- AIM OF THE TASK:
Your answer should consist of the line holding "- Alpha-D-Ribose 5-phosphate <->" and all lines after it to the end of the material, copied exactly.

%%

Pentose phosphate pathway in Listeria monocytogenes EGD e
Subsystem of EMBL GEMs Listeria monocytogenes EGD e, a genome-scale metabolic model of Listeria monocytogenes EGD e. It holds 12 reactions and 25 genes.
The model file names no subsystems; reactions are grouped by the subsystem or pathway that their identifiers have in BiGG, VMH, KEGG or MetaCyc.

- Sedoheptulose 1,7-bisphosphate <-> Dihydroxyacetone phosphate + D-Erythrose 4-phosphate in the cytosol. Sedoheptulose 1,7-bisphosphate D-glyceraldehyde-3-phosphate-lyase (EC 4.1.2.13), encoded by NP_463889.1 or NP_465657.1.
- Glyceraldehyde 3-phosphate + Sedoheptulose 7-phosphate <-> D-Erythrose 4-phosphate + D-Fructose 6-phosphate in the cytosol. Transaldolase (EC 2.2.1.2), encoded by NP_463873.1 or NP_464028.1 or NP_466265.1.
- D-Erythrose 4-phosphate + D-Xylulose 5-phosphate <-> D-Fructose 6-phosphate + Glyceraldehyde 3-phosphate in the cytosol. Transketolase (EC 2.2.1.1), encoded by NP_464830.1 or (NP_464557.1 and NP_464558.1).
- Alpha-D-Ribose 5-phosphate + D-Xylulose 5-phosphate <-> Glyceraldehyde 3-phosphate + Sedoheptulose 7-phosphate in the cytosol. Transketolase (EC 2.2.1.1), encoded by NP_464830.1 or (NP_464557.1 and NP_464558.1).
- D-Glucose 6-phosphate + NADP+ <-> 6-phospho-D-glucono-1,5-lactone + H+ + NADPH in the cytosol. Glucose 6-phosphate dehydrogenase (EC 1.1.1.49), encoded by NP_465502.1.
- 6-phospho-D-glucono-1,5-lactone + H2O -> 6-Phospho-D-gluconate + H+ in the cytosol. 6-phosphogluconolactonase (EC 3.1.1.31), encoded by NP_464086.1.
- 6-Phospho-D-gluconate -> 2-Dehydro-3-deoxy-D-gluconate 6-phosphate + H2O in the cytosol. 6-phosphogluconate dehydratase (EC 4.2.1.12), encoded by NP_465759.1.
- 2-Dehydro-3-deoxy-D-gluconate 6-phosphate -> Glyceraldehyde 3-phosphate + Pyruvate in the cytosol. 2-dehydro-3-deoxy-phosphogluconate aldolase (EC 4.1.2.55), encoded by NP_465493.1.
- 6-Phospho-D-gluconate + NADP+ -> CO2 + NADPH + D-Ribulose 5-phosphate in the cytosol. Phosphogluconate dehydrogenase (EC 1.1.1.44), encoded by NP_464901.1.
- D-Ribulose 5-phosphate <-> D-Xylulose 5-phosphate in the cytosol. Ribulose 5-phosphate 3-epimerase (EC 5.1.3.1), encoded by NP_464027.1 or NP_464033.1 or NP_464262.1 or NP_465343.1 or NP_466181.1 or NP_466183.1.
- Alpha-D-Ribose 5-phosphate <-> D-Ribulose 5-phosphate in the cytosol. Ribose-5-phosphate isomerase (EC 5.3.1.6), encoded by NP_463875.1 or NP_464263.1 or NP_464500.1 or NP_466184.1 or NP_466196.1.
- D-Glucose 6-phosphate <-> Beta D glucose 6 phosphate in the cytosol. Glucose 6 phosphate isomerase (EC 5.3.1.9), encoded by NP_465890.1.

%%

- RESULT OF THIS TASK:
- Alpha-D-Ribose 5-phosphate <-> D-Ribulose 5-phosphate in the cytosol. Ribose-5-phosphate isomerase (EC 5.3.1.6), encoded by NP_463875.1 or NP_464263.1 or NP_464500.1 or NP_466184.1 or NP_466196.1.
- D-Glucose 6-phosphate <-> Beta D glucose 6 phosphate in the cytosol. Glucose 6 phosphate isomerase (EC 5.3.1.9), encoded by NP_465890.1.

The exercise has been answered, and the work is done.